Wie aber steht es mit ›genial‹? An diesem Fremdling haben unsre zwei Größten nicht die Deutsche Adelstaufe vollzogen. Es ist zudem durch greulichen Mistbrauch erniedrigt, fast verpöbelt worden: man hat Nichtskönner genial genannt, weil sie sich als Riesenkerle gebärdeten. Ich schreibe nie ›genial‹, weil das Wort redensartlich gedankenlos angewandt wird, und ich schreibe es erst recht nicht für den Mann, der mir nach Innen- und Außenwesen als der außerordentlichste Mensch erschienen, dem ich je begegnet bin. Ich habe Männer gekannt, die Gewaltigeres und Bleibenderes geleistet haben, als jener Eine, Hans von Bülow; doch keinen, der in jedem Augenblick so des Gottes voll, so gottbeseelt gewesen ist, wie der.

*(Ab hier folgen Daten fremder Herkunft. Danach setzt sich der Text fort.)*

# Fumagillin beta-trans-bergamotene synthase af520 (gene AF520, UniProt M4VQY9, HMDBP12157); also called Fumagillin biosynthesis terpene cyclase, Fma-TC

Organism: Aspergillus fumigatus Af293
EC: 4.2.3.211
Specific function: Beta-trans-bergamotene synthase; part of the gene cluster that mediates the biosynthesis of fumagillin, a meroterpenoid that has numerous biological activities including irreversible inhibition of human type 2 methionine aminopeptidase (METAP2) (PubMed:23488861, PubMed:24568283). The pathway begins with the conversion of farnesyl pyrophosphate (FPP) to beta-trans-bergamotene by the membrane-bound beta-trans-bergamotene synthase af520 (PubMed:23488861). The initial oxidation of beta-trans-bergamotene by the multifunctional cytochrome P450 monooxygenase af510 involves C-H hydroxylation at the bridgehead C5 position to yield 5R-hydroxyl-beta-trans-bergamotene (PubMed:24568283). Subsequently, a four electron oxidation initiated at C-9 coupled to cleavage of the cyclobutane C5-C8 bond of the bicyclo[3.1.1] core yields the epoxyketone intermediate 5-keto-cordycol (PubMed:24568283). An additional epoxidation reaction also catalyzed by af510 then furnishes the characteristic bisepoxide ketone 5-keto-demethoxyfumagillol (PubMed:24568283). 5-keto-demethoxyfumagillol is then subjected to successive C-6 hydroxylation and O-methylation by the dioxygenase af480 and O-methyltransferase af390-400, respectively, to yield 5-keto-fumagillol, which is then stereoselectively reduced by the keto-reductase af490 to 5R-hydroxy-seco-sesquiterpene (PubMed:24568283). The next step is the polyketide transferase af380-catalyzed transfer of a dodecapentaenoyl group synthesized by the polyketide synthase af370 onto 5R-hydroxy-seco-sesquiterpene which leads to the production of prefumagillin (PubMed:24568283). Finally, oxidative cleavage by the monooxygenase af470 converts prefumagillin to fumagillin (PubMed:24568283).
Domains: UbiA (PF01040)

## Pathways
terpenoid biosynthesis

## Associated metabolites
fumagillin; Cyclobutane

## Gene Ontology
Biological process: fumagillin biosynthetic process; terpenoid biosynthetic process
Cellular component: integral to membrane
Molecular function: transferase activity, transferring alkyl or aryl (other than methyl) groups; lyase activity

## References
PMID 12075057, PMID 24568283, PMID 16372009, PMID 14913169, PMID 9177176, PMID 18209961, PMID 23488861, PMID 24116213, PMID 24082142
Pathway figure: Antitumor effect of sGTND in combination with UTMD through inhibiting TCA cycle
Paper: Ultrasound and ROS-responsive nanodroplets inhibit TCA cycle in hepatocellular carcinoma. Ting Zhao, et al. J Nanobiotechnology. 2026;24(NA). PMC13059381, F1
Possible Homo sapiens genes, matched automatically to the figure's text: G6PD, ME1, IDH1, SLC7A11

Caption: Schematic diagram of the antitumor effect of sGTND in combination with UTMD through inhibiting TCA cycle. sGTND specifically targets HCC cells via GA modification, and in combination with the sonoporation effect induced by UTMD, achieves efficient tumor targeting and cellular uptake. UTMD elevates intracellular ROS levels, thereby triggering the ROS-responsive release of GA and subsequent activation of the NRF2 signaling pathway. Activation of NRF2 leads to the upregulation of xCT/SLC7A11, which increases NADPH consumption. As a consequence, tumor cells become highly dependent on the PPP to maintain redox homeostasis. Meanwhile, together with the downregulation of G6PD, the key rate-limiting enzyme of the PPP, limits NADPH regeneration. This metabolic imbalance results in the depletion of key TCA cycle-associated metabolites, including ME and IDH, thereby suppressing TCA cycle activity and ultimately inducing tumor cell death
Curated chemical-gene interactions, Comparative Toxicogenomics Database
Organism: Cricetulus griseus

Effects on cell and tissue processes:
- the compound results in increased positive regulation of guanylate cyclase activity, in CHO Cells (PMID 19466990)

Compound: 5-chloro-2-(5-chlorothiophene-2-sulfonylamino)-N-(4-(morpholine-4-sulfonyl)phenyl)benzamide (MeSH C515616)
Organism: Homo sapiens

Regulation collected from pathway and interaction resources:
ETV4 (ETS translocation variant 4) induces transcription of [this gene product] [ExTRI, NTNU.Curated; PMID 10026114, 9209098]
TFAP2A (Transcription factor AP-2-alpha) induces transcription of [this gene product] [ExTRI, NTNU.Curated; PMID 9115259]
Small molecules without a cited paper, each acts on [this gene product]: 2733526, 5743, 9444 [CancerDrugsDB]
Binding partners, no direction known: [this gene product] [BioGRID, HINT; PMID 18197, 1978610, 4442, 6112969, 7816801, 8827453, 24047895, 26013825, 28378915, 33187988, 36208545]

Intercellular roles and location: adhesion, cell adhesion, cell surface, cell surface ligand, extracellular, intracellular, plasma membrane, transmembrane

Target: GGT1
Identifier: P19440
Protein name: Glutathione hydrolase 1 proenzyme
BioModels MODEL1006230032: Yamaguchi1996_MyocardialCa2

Publication: PMID 8967394

This a model from the article:
Constancy and variability of contractile efficiency as a function of calcium and cross-bridge kinetics: simulation.
Yamaguchi H, Takaki M, Matsubara H, Yasuhara S, Suga H. Am J Physiol 1996 Apr;270(4 Pt 2):H1501-8 8967394 ,
Abstract:
We simulated myocardial Ca2+ (Ca) and cross-bridge (CB) kinetics to get insight into the experimentally observed constancy and variability of cardiac contractile efficiency in generating total mechanical energy under various inotropic and pathological conditions. The simulation consisted of a Ca transient, Ca association and dissociation rate constants of troponin C, and CB on and off rate constants. We evaluated sarcomere isometric twitch contractions at a constant muscle length. We assumed that each CB cycle hydrolyzes one ATP and that the force-length area (FLA) quantifies the total mechanical energy generated by CB cycles in a twitch contraction. FLA is a linear version of pressure-volume area, which quantifies the total mechanical energy of cardiac twitch contraction and correlates linearly with cardiac oxygen consumption (H. Suga, Physiol. Rev. 70: 247-277, 1990). The simulation shows that the contractile efficiency varies with changes in the Ca transient and Ca and CB kinetics except when they simultaneously speed up or slow down proportionally. These results point to possible mechanisms underlying the constancy and variability of cardiac contractile efficiency.
This model was taken from the CellML repository and automatically converted to SBML.
The original model was: Yamaguchi H, Takaki M, Matsubara H, Yasuhara S, Suga H. (1996) - version=1.0
The original CellML model was created by:
Geoffrey Nunns
The University of Auckland


Rules and equations
- d(TnCa)/dt = k_1 * Ca_t * (Total_Tn - TnCa) - k_2 * TnCa
- d(CB_on)/dt = f * TnCa * (Total_CB - CB_on) - g * CB_on
- d(CumCB_on)/dt = f * TnCa * (Total_CB - CB_on)
- d(CumCB_off)/dt = g * CB_on
- d(FTI)/dt = F
- Ca_t = {Ca_max * (1 + sin(pi * (t / D_Ca - 0.15) / 0.3)) / 2 if t >= 0 and t < 0.3 * D_Ca; Ca_max * (1 - sin(pi * (t / D_Ca - 0.65) / 0.7)) / 2 if t >= 0.3 * D_Ca and t < D_Ca; otherwise 0}
- F = CB_on * phi
- FLA = F_max * s * (L - L_0)
- ATP = CumCB_on_end
- ATP_energy = ATP * epsilon
- Efficiency = FLA / ATP_energy
- Economy = phi / epsilon * 1 / g

Parameters
t; D_Ca = 0.1; k_1 = 40; k_2 = 20; f = 10; g = 10; Ca_max = 1; Total_Tn = 1; Total_CB = 1; TnCa = 0; CB_on = 0; CumCB_on = 0
CumCB_off = 0; FTI = 0; phi = 1; s = 1; L = 1; L_0 = 0; F_max = 0.228; epsilon = 1; CumCB_on_end = 1
mitochondrial small ribosomal subunit assembly (Human)
GO-CAM causal activity model. Organism: Homo sapiens.
Gene products: ERAL1, MCAT, METTL15, METTL17, MTIF3, NOA1, NSUN4, RBFA, RCC1L, TFB1M, URS000044DFF6_9606

Activities:
1. RNA folding chaperone, enabled by ERAL1 [direct assay: PMID 36482135]
   input: URS000044DFF6_9606 [PMID 36482135]
   occurs in: mitochondrial matrix [PMID 20604745]
   part of: ribosomal small subunit assembly [PMID 20604745]
   is constitutively upstream of step 5 (RBFA ribosomal small subunit binding) [author statement supported by traceable reference: PMID 38042949]; step 3 (MCAT RNA folding chaperone) [author statement supported by traceable reference: PMID 38042949]

2. RNA folding chaperone, enabled by NOA1 [direct assay: PMID 36482135]
   occurs in: mitochondrial matrix [PMID 36482135]
   part of: mitochondrial small ribosomal subunit assembly [PMID 36482135]
   is constitutively upstream of step 3 (MCAT RNA folding chaperone) [author statement supported by traceable reference: PMID 38042949]

3. RNA folding chaperone, enabled by MCAT [direct assay: PMID 36482135]
   input: URS000044DFF6_9606 [PMID 36482135]
   occurs in: mitochondrial matrix [PMID 36482135]
   part of: mitochondrial small ribosomal subunit assembly [PMID 36482135]

4. mitochondrial ribosome binding, enabled by METTL17 [evidence: GO_REF:0000107]
   occurs in: mitochondrial matrix [PMID 36482135]
   part of: mitochondrial small ribosomal subunit assembly [PMID 36482135]
   is constitutively upstream of step 5 (RBFA ribosomal small subunit binding) [author statement supported by traceable reference: PMID  38042949]

5. ribosomal small subunit binding, enabled by RBFA [direct assay: PMID 28512204]
   occurs in: mitochondrial matrix [PMID 28512204]
   part of: mitochondrial small ribosomal subunit assembly [PMID 35676484]
   directly positively regulates (+) step 6 (TFB1M rRNA (adenine-N6,N6-)-dimethyltransferase activity) [author statement supported by traceable reference: PMID 38042949]
   is constitutively upstream of step 9 (MTIF3 ribosomal small subunit binding) [author statement supported by traceable reference: PMID 38042949]

6. rRNA (adenine-N6,N6-)-dimethyltransferase activity, enabled by TFB1M [direct assay: PMID 31251801]
   input: URS000044DFF6_9606 [PMID 31251801]
   occurs in: mitochondrial matrix [GO_REF:0000033]
   part of: rRNA methylation (part of mitochondrial small ribosomal subunit assembly) [PMID 31251801]
   is causally upstream of, positive effect (+) step 8 (METTL15 rRNA (cytosine-N4-)-methyltransferase activity) [author statement supported by traceable reference: PMID 38042949]; step 7 (NSUN4 rRNA (cytosine-C5-)-methyltransferase activity) [author statement without traceable support: PMID 35676484]

7. rRNA (cytosine-C5-)-methyltransferase activity, enabled by NSUN4 [biological aspect of ancestor: GO_REF:0000033]
   input: URS000044DFF6_9606
   occurs in: mitochondrial matrix [PMID 39019044]
   part of: mitochondrial small ribosomal subunit assembly [GO_REF:0000024]
   is causally upstream of, positive effect (+) step 9 (MTIF3 ribosomal small subunit binding) [sequence similarity: GO_REF:0000024]

8. rRNA (cytosine-N4-)-methyltransferase activity, enabled by METTL15 [direct assay: PMID 31665743]
   input: URS000044DFF6_9606 [PMID 31665743]
   occurs in: mitochondrial matrix [PMID 27974379]
   part of: mitochondrial small ribosomal subunit assembly [PMID 35676484]
   is constitutively upstream of step 9 (MTIF3 ribosomal small subunit binding) [author statement supported by traceable reference: PMID 38042949]

9. ribosomal small subunit binding, enabled by MTIF3 [direct assay: PMID 12095986]
   occurs in: mitochondrion [PMID 12095986]
   part of: mitochondrial translational initiation [GO_REF:0000033]

10. guanyl-nucleotide exchange factor activity, enabled by RCC1L [direct assay: PMID 28746876]
   occurs in: mitochondrial matrix [PMID 27974379]
   part of: mitochondrial small ribosomal subunit assembly [PMID 32735630]
Type: chemical
Organism: Homo sapiens

Targets:
1. [this chemical] down-regulates MAP2K5 by chemical inhibition. Other

Regulator: 3-[[3-[(dimethylamino)methyl]anilino]-phenylmethylidene]-N,N-dimethyl-2-oxo-1H-indole-6-carboxamide
Identifier: CHEBI:91423
Operon: yaeF
Organism: Escherichia coli K-12 MG1655
Source: RegulonDB 14.5
Location: 216179-217003, reverse strand
Promoter sequences: the transcription start is the capital letter

Genes in order:
1. yaeF (b0193): peptidase C92 family protein YaeF

Transcription units:
- yaeF; repressed by Nac. Weak evidence.
ZNF740 (zinc finger protein 740)
Homo sapiens, CollecTRI2

Regulator class: DNA-binding transcription factor
Content: signed links from curated resources and from text mining of abstracts (ExTRI2); counts in brackets are statements of an increase or a decrease

Activated targets (1):
- GDF11 (growth differentiation factor 11): ExTRI2; PMID 29463625

Targets with no sign in the literature, given a positive sign by the database's default rules (2):
- MEF2C (myocyte enhancer factor 2C): ExTRI2; PMID 32318089
- NPPA (natriuretic peptide A): ExTRI2; PMID 36745292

Gottbeseelt ist das Wort für diesen Bülow: er war nie wie andre Menschen, er war ganz ungesucht ein stets Eigner – im Denken, Tun, Sprechen. Er haschte nach keiner Wirkung, – er erzwang sie durch die angeborene Natur. Der Umgang mit ihm wirkte – berauschend; ja das war es. Ich habe nur eine kurze Stunde mit ihm zugebracht, aber als ich von ihm geschieden, war ich ein bißchen wirblig, wie jungen Feuerweines voll. Gegen ihn war Liliencron schal, jedenfalls nicht hochgeistig genug. Man plappert heute großspurig vom ›neuen Menschen‹, man plappert ihn dem neuen Ganzgroßen Georg Kaiser nach, der in seinen ›Bürgern von Calais‹ den überflüssigen Vater eines überflüssigen siebenten Bürgers im 15. Jahrhundert davon quasseln läßt. Keiner hat den ›neuen Menschen‹ gesehen, keiner denkt sich etwas dabei; ich aber habe einmal im Leben den wahren Vollmenschen, ja den Übermenschen gesehen, und der war Hans von Bülow.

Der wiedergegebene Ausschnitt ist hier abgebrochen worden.